- WHAT TO WORK ON
Set down exactly the lines below between the line holding "Column: 12872_2017_640_MOESM2_ESM.docx-0-Variable_1" and the line holding "Genes (8): CXCL8, EDN1, FBF1, IL10, IL6, MMP2, MMP9, TIMP1", inclusive; no other line belongs in the answer.

- RECORDS FOR THIS EXERCISE
******************************

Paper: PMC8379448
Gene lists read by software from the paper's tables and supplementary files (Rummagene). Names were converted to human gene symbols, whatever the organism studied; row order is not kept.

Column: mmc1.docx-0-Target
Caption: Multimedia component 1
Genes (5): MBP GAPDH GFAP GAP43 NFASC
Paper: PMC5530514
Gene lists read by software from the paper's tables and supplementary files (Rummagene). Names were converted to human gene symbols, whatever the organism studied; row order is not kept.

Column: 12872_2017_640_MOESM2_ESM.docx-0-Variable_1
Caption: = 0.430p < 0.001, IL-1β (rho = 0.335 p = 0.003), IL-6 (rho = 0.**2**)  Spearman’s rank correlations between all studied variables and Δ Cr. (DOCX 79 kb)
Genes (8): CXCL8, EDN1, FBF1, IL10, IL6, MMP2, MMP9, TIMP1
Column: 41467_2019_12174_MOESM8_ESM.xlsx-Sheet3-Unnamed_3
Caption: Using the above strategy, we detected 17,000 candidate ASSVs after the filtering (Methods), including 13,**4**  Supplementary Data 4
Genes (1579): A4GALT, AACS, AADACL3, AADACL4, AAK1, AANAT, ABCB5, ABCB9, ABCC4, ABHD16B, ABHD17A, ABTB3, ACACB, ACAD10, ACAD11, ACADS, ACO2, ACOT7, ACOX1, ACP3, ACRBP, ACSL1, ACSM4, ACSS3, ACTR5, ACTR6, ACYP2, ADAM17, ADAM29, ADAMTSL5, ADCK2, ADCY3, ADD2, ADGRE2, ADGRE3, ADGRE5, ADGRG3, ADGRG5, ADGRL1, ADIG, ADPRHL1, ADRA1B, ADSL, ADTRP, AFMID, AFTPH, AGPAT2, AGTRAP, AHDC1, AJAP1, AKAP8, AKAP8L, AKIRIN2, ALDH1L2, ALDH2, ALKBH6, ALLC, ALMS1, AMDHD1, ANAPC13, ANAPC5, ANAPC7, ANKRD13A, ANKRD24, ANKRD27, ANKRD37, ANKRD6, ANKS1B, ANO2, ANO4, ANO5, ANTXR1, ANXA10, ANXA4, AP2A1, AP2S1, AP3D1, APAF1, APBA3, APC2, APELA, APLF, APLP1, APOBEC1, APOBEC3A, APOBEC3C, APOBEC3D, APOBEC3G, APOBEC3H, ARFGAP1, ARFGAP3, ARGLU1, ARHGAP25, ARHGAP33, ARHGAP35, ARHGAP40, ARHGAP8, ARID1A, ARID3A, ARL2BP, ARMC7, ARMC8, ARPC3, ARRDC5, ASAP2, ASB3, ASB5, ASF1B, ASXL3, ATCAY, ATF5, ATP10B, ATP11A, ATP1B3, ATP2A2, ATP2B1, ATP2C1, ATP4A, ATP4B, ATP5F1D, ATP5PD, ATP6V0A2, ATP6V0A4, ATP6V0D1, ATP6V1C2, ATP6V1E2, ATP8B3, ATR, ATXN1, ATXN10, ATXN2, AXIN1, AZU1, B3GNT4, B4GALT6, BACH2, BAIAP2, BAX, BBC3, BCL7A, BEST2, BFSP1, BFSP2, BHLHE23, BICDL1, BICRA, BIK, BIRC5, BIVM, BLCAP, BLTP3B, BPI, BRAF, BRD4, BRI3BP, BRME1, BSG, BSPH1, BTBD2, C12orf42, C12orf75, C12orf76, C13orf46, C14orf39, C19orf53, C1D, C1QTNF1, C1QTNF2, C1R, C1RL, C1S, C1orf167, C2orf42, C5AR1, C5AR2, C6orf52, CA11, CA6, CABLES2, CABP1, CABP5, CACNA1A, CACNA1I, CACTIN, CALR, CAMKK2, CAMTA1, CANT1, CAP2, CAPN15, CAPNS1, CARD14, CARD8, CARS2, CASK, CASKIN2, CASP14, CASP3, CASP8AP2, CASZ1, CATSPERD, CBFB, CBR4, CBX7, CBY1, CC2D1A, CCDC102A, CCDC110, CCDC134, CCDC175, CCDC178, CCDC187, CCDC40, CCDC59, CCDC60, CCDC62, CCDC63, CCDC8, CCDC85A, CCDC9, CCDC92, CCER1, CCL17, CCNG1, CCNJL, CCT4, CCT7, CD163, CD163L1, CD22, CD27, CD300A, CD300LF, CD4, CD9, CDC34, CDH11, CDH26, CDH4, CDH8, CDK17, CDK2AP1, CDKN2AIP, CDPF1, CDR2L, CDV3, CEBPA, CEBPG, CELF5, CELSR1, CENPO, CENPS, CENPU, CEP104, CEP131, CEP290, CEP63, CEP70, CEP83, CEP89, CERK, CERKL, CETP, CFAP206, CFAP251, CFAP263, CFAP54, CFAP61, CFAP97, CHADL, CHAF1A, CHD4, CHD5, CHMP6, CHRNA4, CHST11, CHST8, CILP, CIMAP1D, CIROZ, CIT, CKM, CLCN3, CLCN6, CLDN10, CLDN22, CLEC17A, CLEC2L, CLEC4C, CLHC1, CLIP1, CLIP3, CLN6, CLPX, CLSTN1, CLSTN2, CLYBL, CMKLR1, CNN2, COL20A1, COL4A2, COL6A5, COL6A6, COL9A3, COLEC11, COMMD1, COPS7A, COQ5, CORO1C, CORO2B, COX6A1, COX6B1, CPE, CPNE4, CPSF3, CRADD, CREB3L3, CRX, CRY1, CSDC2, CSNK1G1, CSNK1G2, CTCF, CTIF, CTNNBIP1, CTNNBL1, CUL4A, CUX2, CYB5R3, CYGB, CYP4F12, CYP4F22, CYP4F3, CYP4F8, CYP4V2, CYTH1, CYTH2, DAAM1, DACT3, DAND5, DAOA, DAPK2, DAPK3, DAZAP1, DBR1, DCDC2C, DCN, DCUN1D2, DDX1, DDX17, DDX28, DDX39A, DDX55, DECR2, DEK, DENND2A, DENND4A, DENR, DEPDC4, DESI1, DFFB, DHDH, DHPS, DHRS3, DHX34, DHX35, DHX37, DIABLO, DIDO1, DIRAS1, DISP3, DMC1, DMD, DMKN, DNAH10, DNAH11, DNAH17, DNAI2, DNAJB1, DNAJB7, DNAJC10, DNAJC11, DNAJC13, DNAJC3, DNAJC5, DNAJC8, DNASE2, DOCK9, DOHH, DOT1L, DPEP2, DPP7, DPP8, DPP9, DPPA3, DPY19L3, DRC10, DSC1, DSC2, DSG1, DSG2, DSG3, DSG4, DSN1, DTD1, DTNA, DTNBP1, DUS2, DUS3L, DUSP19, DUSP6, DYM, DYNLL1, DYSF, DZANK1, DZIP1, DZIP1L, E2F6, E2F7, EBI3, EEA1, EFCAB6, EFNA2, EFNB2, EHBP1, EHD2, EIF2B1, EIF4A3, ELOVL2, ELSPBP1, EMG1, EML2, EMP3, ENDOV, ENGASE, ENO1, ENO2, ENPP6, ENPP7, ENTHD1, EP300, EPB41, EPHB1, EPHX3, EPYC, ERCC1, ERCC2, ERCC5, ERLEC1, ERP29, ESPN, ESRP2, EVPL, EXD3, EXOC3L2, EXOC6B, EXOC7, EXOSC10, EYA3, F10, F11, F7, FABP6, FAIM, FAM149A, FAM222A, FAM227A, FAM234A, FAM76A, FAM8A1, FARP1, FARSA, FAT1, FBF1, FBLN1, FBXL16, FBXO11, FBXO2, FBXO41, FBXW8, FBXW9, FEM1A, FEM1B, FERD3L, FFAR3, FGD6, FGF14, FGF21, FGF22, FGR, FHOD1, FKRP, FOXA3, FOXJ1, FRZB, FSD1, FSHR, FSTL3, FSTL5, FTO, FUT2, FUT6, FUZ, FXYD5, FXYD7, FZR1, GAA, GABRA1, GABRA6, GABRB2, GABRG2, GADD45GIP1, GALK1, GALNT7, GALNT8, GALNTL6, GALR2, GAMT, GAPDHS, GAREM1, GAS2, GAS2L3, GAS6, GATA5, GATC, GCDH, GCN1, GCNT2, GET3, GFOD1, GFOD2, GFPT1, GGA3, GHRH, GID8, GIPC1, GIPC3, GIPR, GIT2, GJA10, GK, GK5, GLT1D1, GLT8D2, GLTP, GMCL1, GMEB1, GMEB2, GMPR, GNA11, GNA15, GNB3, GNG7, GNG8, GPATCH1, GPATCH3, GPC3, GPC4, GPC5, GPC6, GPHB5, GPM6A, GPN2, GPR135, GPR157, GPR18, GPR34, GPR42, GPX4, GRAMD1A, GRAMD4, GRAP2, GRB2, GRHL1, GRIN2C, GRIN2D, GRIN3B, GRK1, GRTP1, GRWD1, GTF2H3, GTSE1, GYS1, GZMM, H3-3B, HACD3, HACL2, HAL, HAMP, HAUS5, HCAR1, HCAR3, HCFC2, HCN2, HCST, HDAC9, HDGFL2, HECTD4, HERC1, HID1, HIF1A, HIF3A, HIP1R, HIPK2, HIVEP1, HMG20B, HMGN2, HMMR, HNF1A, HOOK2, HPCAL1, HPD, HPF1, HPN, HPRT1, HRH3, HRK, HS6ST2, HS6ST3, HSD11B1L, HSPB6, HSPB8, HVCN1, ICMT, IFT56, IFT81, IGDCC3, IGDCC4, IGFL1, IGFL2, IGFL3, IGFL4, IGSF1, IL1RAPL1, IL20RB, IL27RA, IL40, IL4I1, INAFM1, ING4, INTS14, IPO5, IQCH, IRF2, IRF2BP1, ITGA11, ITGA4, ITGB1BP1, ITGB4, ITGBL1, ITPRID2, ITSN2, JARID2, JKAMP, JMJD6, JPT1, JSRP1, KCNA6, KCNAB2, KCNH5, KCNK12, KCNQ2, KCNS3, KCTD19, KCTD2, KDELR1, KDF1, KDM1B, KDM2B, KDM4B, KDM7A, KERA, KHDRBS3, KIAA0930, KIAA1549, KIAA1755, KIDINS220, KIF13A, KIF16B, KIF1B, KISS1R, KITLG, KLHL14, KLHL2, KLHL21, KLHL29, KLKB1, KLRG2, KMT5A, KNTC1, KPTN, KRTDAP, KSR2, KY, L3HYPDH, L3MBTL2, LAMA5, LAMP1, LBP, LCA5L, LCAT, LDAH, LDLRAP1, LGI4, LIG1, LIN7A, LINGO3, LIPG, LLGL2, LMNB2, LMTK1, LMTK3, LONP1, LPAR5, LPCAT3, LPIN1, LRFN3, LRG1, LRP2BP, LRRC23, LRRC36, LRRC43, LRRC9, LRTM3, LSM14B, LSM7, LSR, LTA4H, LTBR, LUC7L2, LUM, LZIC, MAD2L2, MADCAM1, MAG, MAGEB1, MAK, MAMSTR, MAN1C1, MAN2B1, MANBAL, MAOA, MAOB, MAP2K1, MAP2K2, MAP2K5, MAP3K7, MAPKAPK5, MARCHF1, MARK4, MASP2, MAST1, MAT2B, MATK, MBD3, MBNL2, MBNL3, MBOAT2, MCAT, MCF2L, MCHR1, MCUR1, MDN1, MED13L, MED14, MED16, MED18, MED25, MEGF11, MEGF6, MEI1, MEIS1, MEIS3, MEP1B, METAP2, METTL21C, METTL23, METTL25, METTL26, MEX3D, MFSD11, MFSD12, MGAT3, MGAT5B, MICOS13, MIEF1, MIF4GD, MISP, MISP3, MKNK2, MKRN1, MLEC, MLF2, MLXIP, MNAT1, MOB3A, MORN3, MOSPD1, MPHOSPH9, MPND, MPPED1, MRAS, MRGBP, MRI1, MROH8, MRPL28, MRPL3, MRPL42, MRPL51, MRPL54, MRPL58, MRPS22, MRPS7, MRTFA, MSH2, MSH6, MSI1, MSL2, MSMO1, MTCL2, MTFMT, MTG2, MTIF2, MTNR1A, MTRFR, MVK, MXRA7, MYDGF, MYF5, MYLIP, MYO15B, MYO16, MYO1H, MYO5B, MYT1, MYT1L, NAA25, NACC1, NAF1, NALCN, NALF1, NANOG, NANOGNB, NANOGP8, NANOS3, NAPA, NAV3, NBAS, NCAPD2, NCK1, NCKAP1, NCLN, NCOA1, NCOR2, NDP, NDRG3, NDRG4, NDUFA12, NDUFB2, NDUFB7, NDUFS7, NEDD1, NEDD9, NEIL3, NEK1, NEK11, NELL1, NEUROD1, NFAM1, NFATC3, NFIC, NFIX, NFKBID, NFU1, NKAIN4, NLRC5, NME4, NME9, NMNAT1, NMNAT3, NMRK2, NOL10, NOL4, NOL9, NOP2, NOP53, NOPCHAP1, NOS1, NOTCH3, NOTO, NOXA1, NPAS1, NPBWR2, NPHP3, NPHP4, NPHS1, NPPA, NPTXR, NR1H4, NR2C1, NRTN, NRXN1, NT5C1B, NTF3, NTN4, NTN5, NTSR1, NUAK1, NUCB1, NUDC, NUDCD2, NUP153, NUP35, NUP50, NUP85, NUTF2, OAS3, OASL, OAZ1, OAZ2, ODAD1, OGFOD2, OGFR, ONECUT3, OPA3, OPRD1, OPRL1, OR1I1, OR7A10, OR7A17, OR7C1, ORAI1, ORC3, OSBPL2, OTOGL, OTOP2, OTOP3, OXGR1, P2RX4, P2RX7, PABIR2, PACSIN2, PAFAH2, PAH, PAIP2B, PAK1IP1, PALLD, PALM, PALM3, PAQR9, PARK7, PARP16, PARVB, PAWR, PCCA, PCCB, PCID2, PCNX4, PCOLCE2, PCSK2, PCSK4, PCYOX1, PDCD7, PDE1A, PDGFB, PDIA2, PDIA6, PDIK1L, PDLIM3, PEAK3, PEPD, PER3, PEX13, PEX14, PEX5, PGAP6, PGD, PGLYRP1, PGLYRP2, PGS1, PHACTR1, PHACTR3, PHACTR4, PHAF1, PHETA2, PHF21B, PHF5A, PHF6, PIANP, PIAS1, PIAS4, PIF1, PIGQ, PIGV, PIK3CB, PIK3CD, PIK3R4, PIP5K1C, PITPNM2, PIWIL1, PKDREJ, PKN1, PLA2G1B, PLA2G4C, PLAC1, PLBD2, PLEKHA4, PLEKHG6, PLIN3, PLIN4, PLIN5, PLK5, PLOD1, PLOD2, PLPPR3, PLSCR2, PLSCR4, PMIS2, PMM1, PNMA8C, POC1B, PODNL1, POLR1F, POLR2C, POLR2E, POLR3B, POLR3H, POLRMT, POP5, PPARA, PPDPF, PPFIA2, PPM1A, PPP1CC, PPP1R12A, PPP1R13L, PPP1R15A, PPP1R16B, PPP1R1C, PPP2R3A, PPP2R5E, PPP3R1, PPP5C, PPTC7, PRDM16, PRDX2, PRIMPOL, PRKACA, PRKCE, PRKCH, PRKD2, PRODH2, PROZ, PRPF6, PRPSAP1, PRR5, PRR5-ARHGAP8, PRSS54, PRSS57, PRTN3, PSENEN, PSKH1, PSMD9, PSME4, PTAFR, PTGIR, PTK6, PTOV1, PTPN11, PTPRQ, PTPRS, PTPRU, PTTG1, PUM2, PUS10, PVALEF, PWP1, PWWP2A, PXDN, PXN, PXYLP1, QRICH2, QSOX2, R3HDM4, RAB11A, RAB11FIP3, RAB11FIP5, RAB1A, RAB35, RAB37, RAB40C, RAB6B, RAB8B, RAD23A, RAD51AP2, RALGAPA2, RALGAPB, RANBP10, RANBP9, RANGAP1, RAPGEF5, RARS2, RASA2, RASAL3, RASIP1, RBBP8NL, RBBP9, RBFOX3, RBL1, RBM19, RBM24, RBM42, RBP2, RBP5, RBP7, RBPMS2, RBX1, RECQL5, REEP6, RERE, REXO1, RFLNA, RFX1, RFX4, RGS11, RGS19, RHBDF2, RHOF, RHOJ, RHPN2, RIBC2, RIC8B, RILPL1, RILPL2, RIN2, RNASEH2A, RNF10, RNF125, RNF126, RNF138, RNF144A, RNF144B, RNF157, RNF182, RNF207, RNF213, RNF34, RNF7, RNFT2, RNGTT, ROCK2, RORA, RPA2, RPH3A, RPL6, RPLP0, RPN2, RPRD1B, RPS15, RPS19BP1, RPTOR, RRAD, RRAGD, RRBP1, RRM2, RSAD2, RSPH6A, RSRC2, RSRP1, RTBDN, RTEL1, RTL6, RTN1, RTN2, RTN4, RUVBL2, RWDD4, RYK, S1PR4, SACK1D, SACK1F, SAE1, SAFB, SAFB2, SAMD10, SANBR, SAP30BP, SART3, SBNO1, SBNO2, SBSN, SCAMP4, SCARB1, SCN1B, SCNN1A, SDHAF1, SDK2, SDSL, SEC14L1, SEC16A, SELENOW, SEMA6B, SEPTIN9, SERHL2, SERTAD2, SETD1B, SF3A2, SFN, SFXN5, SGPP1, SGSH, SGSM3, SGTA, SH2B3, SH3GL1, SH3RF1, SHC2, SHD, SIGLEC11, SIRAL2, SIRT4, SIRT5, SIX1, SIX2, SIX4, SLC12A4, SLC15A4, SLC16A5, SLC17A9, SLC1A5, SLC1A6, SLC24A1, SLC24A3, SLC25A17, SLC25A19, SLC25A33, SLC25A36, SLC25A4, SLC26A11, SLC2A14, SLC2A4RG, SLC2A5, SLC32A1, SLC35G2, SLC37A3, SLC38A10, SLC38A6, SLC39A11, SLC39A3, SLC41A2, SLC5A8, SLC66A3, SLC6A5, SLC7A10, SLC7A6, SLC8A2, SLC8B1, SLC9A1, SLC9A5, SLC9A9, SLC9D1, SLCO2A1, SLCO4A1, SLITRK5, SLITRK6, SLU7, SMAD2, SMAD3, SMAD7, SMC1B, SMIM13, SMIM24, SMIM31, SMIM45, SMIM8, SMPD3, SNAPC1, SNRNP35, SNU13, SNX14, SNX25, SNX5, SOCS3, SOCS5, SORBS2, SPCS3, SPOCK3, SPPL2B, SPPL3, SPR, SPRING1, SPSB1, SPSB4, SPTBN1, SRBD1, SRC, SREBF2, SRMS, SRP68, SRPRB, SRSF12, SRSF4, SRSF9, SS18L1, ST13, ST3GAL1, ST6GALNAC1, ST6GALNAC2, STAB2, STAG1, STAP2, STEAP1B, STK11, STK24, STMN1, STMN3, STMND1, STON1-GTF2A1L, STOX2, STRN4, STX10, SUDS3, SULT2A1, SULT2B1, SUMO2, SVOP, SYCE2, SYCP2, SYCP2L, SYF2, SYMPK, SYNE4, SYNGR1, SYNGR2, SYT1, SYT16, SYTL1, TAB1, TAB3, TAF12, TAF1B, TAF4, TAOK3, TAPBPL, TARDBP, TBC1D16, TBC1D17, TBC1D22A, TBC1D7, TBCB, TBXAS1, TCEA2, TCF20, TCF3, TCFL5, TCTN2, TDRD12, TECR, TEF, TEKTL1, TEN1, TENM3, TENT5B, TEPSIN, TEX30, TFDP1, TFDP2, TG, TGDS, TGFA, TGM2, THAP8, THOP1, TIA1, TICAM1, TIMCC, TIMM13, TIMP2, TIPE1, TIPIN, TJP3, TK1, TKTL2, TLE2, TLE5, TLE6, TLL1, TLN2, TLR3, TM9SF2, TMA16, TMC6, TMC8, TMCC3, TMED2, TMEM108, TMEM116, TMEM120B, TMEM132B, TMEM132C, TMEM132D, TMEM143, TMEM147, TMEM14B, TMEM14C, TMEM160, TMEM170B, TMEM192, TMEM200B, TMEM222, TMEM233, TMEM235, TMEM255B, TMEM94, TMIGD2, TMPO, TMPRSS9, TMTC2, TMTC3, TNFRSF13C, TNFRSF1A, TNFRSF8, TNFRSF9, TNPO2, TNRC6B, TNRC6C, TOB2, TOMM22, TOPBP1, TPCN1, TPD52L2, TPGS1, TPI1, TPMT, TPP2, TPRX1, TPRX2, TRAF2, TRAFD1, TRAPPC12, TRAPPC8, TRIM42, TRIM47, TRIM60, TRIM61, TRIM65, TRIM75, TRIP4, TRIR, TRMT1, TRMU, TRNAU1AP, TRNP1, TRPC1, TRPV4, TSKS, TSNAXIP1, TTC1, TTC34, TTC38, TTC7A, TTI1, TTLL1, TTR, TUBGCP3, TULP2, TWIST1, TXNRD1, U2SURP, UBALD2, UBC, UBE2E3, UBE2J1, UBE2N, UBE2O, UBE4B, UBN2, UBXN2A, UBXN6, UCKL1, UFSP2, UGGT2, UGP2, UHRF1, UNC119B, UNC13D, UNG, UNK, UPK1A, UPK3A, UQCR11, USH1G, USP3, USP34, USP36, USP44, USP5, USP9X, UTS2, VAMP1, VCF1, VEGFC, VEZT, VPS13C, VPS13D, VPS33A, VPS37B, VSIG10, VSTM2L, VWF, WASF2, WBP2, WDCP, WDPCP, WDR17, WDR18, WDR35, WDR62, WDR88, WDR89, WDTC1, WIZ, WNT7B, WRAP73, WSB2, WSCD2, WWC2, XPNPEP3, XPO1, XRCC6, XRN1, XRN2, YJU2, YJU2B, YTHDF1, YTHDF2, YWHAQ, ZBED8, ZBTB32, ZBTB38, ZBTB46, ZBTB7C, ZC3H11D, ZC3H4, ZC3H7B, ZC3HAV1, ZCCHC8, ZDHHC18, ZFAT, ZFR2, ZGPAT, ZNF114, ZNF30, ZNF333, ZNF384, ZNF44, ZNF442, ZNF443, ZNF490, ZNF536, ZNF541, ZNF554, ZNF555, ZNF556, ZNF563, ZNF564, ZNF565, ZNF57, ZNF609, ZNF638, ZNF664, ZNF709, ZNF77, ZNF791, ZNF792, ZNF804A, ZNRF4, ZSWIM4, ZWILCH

******************************

- FINAL ANSWER
Column: 12872_2017_640_MOESM2_ESM.docx-0-Variable_1
Caption: = 0.430p < 0.001, IL-1β (rho = 0.335 p = 0.003), IL-6 (rho = 0.**2**)  Spearman’s rank correlations between all studied variables and Δ Cr. (DOCX 79 kb)
Genes (8): CXCL8, EDN1, FBF1, IL10, IL6, MMP2, MMP9, TIMP1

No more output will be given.